## Exercise details
On how many lines of the records below does the string "cyano" appear? Reply with only the number.

** Opening Information provided block **

Organism: Xylella fastidiosa (strain Temecula1 / ATCC 700964)

Member: S-adenosylmethionine:tRNA ribosyltransferase-isomerase, gene queA (PD_0562), UniProt Q87DW7, EC 2.4.99.17
  7-aminomethyl-7-carbaguanosine(34) in tRNA + S-adenosyl-L-methionine = epoxyqueuosine(34) in tRNA + adenine + L-methionine + 2 H(+) [RHEA:32155]
  Location: Cytoplasm
  Evidence for the pathway: by sequence model
Member: NADPH-dependent 7-cyano-7-deazaguanine reductase, gene queF (PD_1401), UniProt Q87BP7, EC 1.7.1.13
  7-aminomethyl-7-carbaguanine + 2 NADP(+) = 7-cyano-7-carbaguanine + 2 NADPH + 3 H(+) [RHEA:13409]
  Location: Cytoplasm
  Evidence for the pathway: by sequence model
Member: Queuine tRNA-ribosyltransferase, gene tgt (PD_0180), UniProt Q87EW6, EC 2.4.2.29
  7-aminomethyl-7-carbaguanine + guanosine(34) in tRNA = 7-aminomethyl-7-carbaguanosine(34) in tRNA + guanine [RHEA:24104]
  Cofactors: Zn(2+)
  Function: Catalyzes the base-exchange of a guanine (G) residue with the queuine precursor 7-aminomethyl-7-deazaguanine (PreQ1) at position 34 (anticodon wobble position) in tRNAs with GU(N) anticodons (tRNA-Asp, -Asn, -His and -Tyr). Catalysis occurs through a double-displacement mechanism. The nucleophile active site attacks the C1' of nucleotide 34 to detach the guanine base from the RNA, forming a covalent enzyme-RNA intermediate. The proton acceptor active site deprotonates the incoming PreQ1, allowing a nucleophilic attack on the C1' of the ribose to form the product. After dissociation, two additional enzymatic reactions on the tRNA convert PreQ1 to queuine (Q), resulting in the hypermodified nucleoside queuosine (7-(((4,5-cis-dihydroxy-2-cyclopenten-1-yl)amino)methyl)-7-deazaguanosine).
  Evidence for the pathway: by sequence model

Pathway: tRNA-queuosine biosynthesis (trna modification) in Xylella fastidiosa (strain Temecula1 / ATCC 700964).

** Closing Information provided block **

## Task response
2